As a result of the general “laissez croire” of our day, it has come to pass that a question has been mooted which, to our fathers, would have seemed preposterous: “Is it of any consequence what we believe, or whether we believe anything? Suppose that by-and-by we all arrive at the conclusion that Religion has been altogether a mistake, and renounce with one accord the ideas of God and Heaven, having (as M. Comte assures us) outgrown the theological stage of human progress; what then? Will it make any serious difference to anybody?”
Hitherto, thinkers of Mr. Bradlaugh’s type have sung pæans of welcome for the expected golden years of Atheism, when “faiths and empires” will
“Gleam
Like wrecks of a dissolving dream.”
Christians and Theists of all schools, on the other hand, have naturally deprecated with horror and dread such a cataclysm of faith as sure to prove a veritable Ragnarok of universal ruin. In either case it has been taken for granted that the change from a world of little faith, like that in which we live, to a world wholly destitute of faith, would be immensely great and far-reaching; and that at the downfall of religion not only would the thrones and temples of the earth, but every homestead in every land, be shaken to its foundation. It is certainly a step beyond any yet taken in the direction of scepticism to question this conclusion, and maintain that such a revolution would be of trivial import, since things would go on with mankind almost as well without a God as with one.

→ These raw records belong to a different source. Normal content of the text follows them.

MNXR189082: Prostaglandin D2 exchange

Reaction: prostaglandin D2 (MNXM1105793) [side 1] = prostaglandin D2 (MNXM1105793) [side 2]
Mass and charge balanced. Transport between compartments.
Compounds:
- prostaglandin D2 (MNXM1105793; chebi:57406), C20H31O5, charge -1, SMILES CCCCC[C@H](O)/C=C/[C@H]1C(=O)C[C@H](O)[C@@H]1C/C=C\CCCC(=O)[O-]

The same reaction in each source database:
- BiGG EX_prostgd2_e (Prostaglandin D2 exchange): Prostaglandin D2 [model boundary] = Prostaglandin D2 [extracellular]
- BiGG HMR_1331 (HMR 1331): Prostaglandin D2 [endoplasmic reticulum] = Prostaglandin D2 [cytosol]
- BiGG r2361 (Organic anion transporter 5 Utilized transport): Prostaglandin D2 [cytosol] = Prostaglandin D2 [extracellular]
- Rhea 50976: prostaglandin D2(out) = prostaglandin D2(in)
- ModelSEED rxn31832 (TR_met179_c_p): Prostaglandin D2 [inside] = Prostaglandin D2 [outside]
- ModelSEED rxn31833 (TR_met179_c_m): Prostaglandin D2 [inside] = Prostaglandin D2 [outside]
Nitrate (NO3) Transporters and Glutamate Synthase-Encoding Genes under Drought Stress in Arabidopsis: The Regulatory Role of AtbZIP62 Transcription Factor
Regulation of Nitrate (NO3) Transporters and Glutamate Synthase-Encoding Genes under Drought Stress in Arabidopsis: The Regulatory Role of AtbZIP62 Transcription Factor. Nkulu Kabange Rolly, et al. Plants (Basel). 2021 Oct;10(10):2149. PMC8537067, F2

Interplay between pyrimidine, arginine nitrogen metabolism. (A) Shows Carbamoyl phosphate as the major substrate linking the pyrimidine pathway, arginine pathway and the nitrogen metabolism. (B) Displays the Arginine biosynthesis pathway highlighting the crosstalk between nitrogen metabolism and pyrimidine biosynthesis pathway (see dotted read circle). We generated this metabolic pathway using the Kyoto Encyclopedia of Genes and Genomes (KEGG) database (https://www.genome.jp/pathway/map01100+M00052, accessed on 11 September 2021).
# PFAS
Type: protein
Organism: Homo sapiens
Identifier: O15067
Protein name: Phosphoribosylformylglycinamidine synthase

Curated causal relations that act on it:
- MAPK1 (Mitogen-activated protein kinase 1) up-regulates PFAS by phosphorylation at Thr619 (GQGDAPPtPLPTPVD).
  Evidence (PMID 32485148; Homo sapiens): T619 in PFAS is required to mediate ERK2-dependent purine synthesis stimulation. We demonstrate that ERK2, but not ERK1, phosphorylates the purine synthesis enzyme PFAS (phosphoribosylformylglycinamidine synthase) at T619 in cells to stimulate de novo purine synthesis. The expression of nonphosphorylatable PFAS (T619A) decreases purine synthesis, RAS-dependent cancer cell-colony formation, and tumor growth. Thus, ERK2-mediated PFAS phosphorylation facilitates the increase in nucleic acid synthesis required for anabolic cell growth and proliferation.
Reaction: O2 + Cholesterol <-> H2O2 + Cholest-4-en-3-one (SABIO-RK)
Pathways: Microbial metabolism in diverse environments; Primary bile acid biosynthesis; Steroid degradation
KEGG Reaction: R01459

The man who, with characteristic downrightness, has blurted out most openly this last doubt of all – the doubt whether doubt be an evil – is, as my readers will have recognized, Mr. Justice Stephen. In the concluding pages of one of his sledge-hammerings on the heads of his adversaries, in the Nineteenth Century for last June, he rung the changes upon the idea (with some reservations, to be presently noted) as follows: —
“If human life is in the course of being fully described by science, I do not see what materials there are for any religion, or, indeed, what would be the use of one, or why it is wanted. We can get on very well without one, for though the view of life which science is opening to us gives us nothing to worship, it gives us an infinite number of things to enjoy… The world seems to me a very good world, if it would only last. It is full of pleasant people and curious things, and I think that most men find no great difficulty in turning their minds away from its transient character. Love, friendship, ambition, science, literature, art, politics, commerce, professions, trades, and a thousand other matters, will go equally well, as far as I can see, whether there is, or is not, a God or a future state.” —Nineteenth Century, No. 88, p. 917.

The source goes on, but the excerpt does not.